┌──
Organism: Mus musculus
Source: MSigDB 2026.2.Mm, Mammalian Phenotype Ontology

Members (69):
- Atox1 (antioxidant 1 copper chaperone)
- Mrtfb (myocardin related transcription factor B)
- Carm1 (coactivator-associated arginine methyltransferase 1)
- Psen2 (presenilin 2)
- Man1a2 (mannosidase, alpha, class 1A, member 2)
- Gsn (gelsolin)
- Fgfr2 (fibroblast growth factor receptor 2)
- Aggf1 (angiogenic factor with G patch and FHA domains 1)
- Thbs1 (thrombospondin 1)
- Tgfbr1 (transforming growth factor, beta receptor I)
- Hspg2 (perlecan (heparan sulfate proteoglycan 2))
- Tgfb3 (transforming growth factor, beta 3)
- Lyz2 (lysozyme 2)
- Dpp4 (dipeptidylpeptidase 4)
- Heg1 (heart development protein with EGF-like domains 1)
- Lox (lysyl oxidase)
- Cav1 (caveolin 1, caveolae protein)
- Erg (ETS transcription factor)
- Ticam1 (TIR domain containing adaptor molecule 1)
- Epha3 (Eph receptor A3)
- Serpine1 (serine (or cysteine) peptidase inhibitor, clade E, member 1)
- Mmp10 (matrix metallopeptidase 10)
- Crhr1 (corticotropin releasing hormone receptor 1)
- Ptger4 (prostaglandin E receptor 4 (subtype EP4))
- Col1a1 (collagen, type I, alpha 1)
- Lmf1 (lipase maturation factor 1)
- Abca3 (ATP-binding cassette, sub-family A member 3)
- Fgf10 (fibroblast growth factor 10)
- Fbn1 (fibrillin 1)
- Ash1l (ASH1 like histone lysine methyltransferase)
- Atp7a (ATPase, copper transporting, alpha polypeptide)
- Adm (adrenomedullin)
- Pdgfa (platelet derived growth factor, alpha)
- Relb (Relb proto-oncogene, NFKB subunit)
- Nos3 (nitric oxide synthase 3, endothelial cell)
- Git1 (GIT ArfGAP 1)
- Rbpms (RNA binding protein gene with multiple splicing)
- Grin1 (glutamate receptor, ionotropic, NMDA1 (zeta 1))
- Npr1 (natriuretic peptide receptor 1)
- Foxf1 (forkhead box F1)
- Chd2 (chromodomain helicase DNA binding protein 2)
- Gpr4 (G protein-coupled receptor 4)
- Scg5 (secretogranin V)
- Nfe2l2 (nuclear factor, erythroid derived 2, like 2)
- Tgfbr2 (transforming growth factor, beta receptor II)
- Plat (plasminogen activator, tissue)
- Hopx (HOP homeobox)
- Rspo2 (R-spondin 2)
- Abca1 (ATP-binding cassette, sub-family A member 1)
- Nkx2-1 (NK2 homeobox 1)
- Slit3 (slit guidance ligand 3)
- Wnt7b (WNT family member 7B)
- F13a1 (coagulation factor XIII, A1 subunit)
- Ntf3 (neurotrophin 3)
- Lpcat1 (lysophosphatidylcholine acyltransferase 1)
- Cxadr (coxsackie virus and adenovirus receptor)
- Lpar4 (lysophosphatidic acid receptor 4)
- Ap3b1 (adaptor-related protein complex 3, beta 1 subunit)
- Arpin (actin-related protein 2/3 complex inhibitor)
- Alpl (alkaline phosphatase, liver/bone/kidney)
- Gba1 (glucosylceramidase beta 1)
- Mmut (methylmalonyl-Coenzyme A mutase)
- Ntrk3 (neurotrophic tyrosine kinase, receptor, type 3)
- Hspa5 (heat shock protein family A (Hsp70) member 5)
- Fbln5 (fibulin 5)
- Inpp5d (inositol polyphosphate-5-phosphatase D)
- Ace2 (angiotensin converting enzyme 2)
- Timp1 (tissue inhibitor of metalloproteinase 1)
- Prdx6 (peroxiredoxin 6)

Gene set: MP_ABNORMAL_PULMONARY_CIRCULATION
any anomaly in the circulation of blood through the lungs
Exact source: MP:0002295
└──
What lines in the listing above contain the word "methyltransferase"? Show each one.

- Finished exercise -
- Carm1 (coactivator-associated arginine methyltransferase 1)
- Ash1l (ASH1 like histone lysine methyltransferase)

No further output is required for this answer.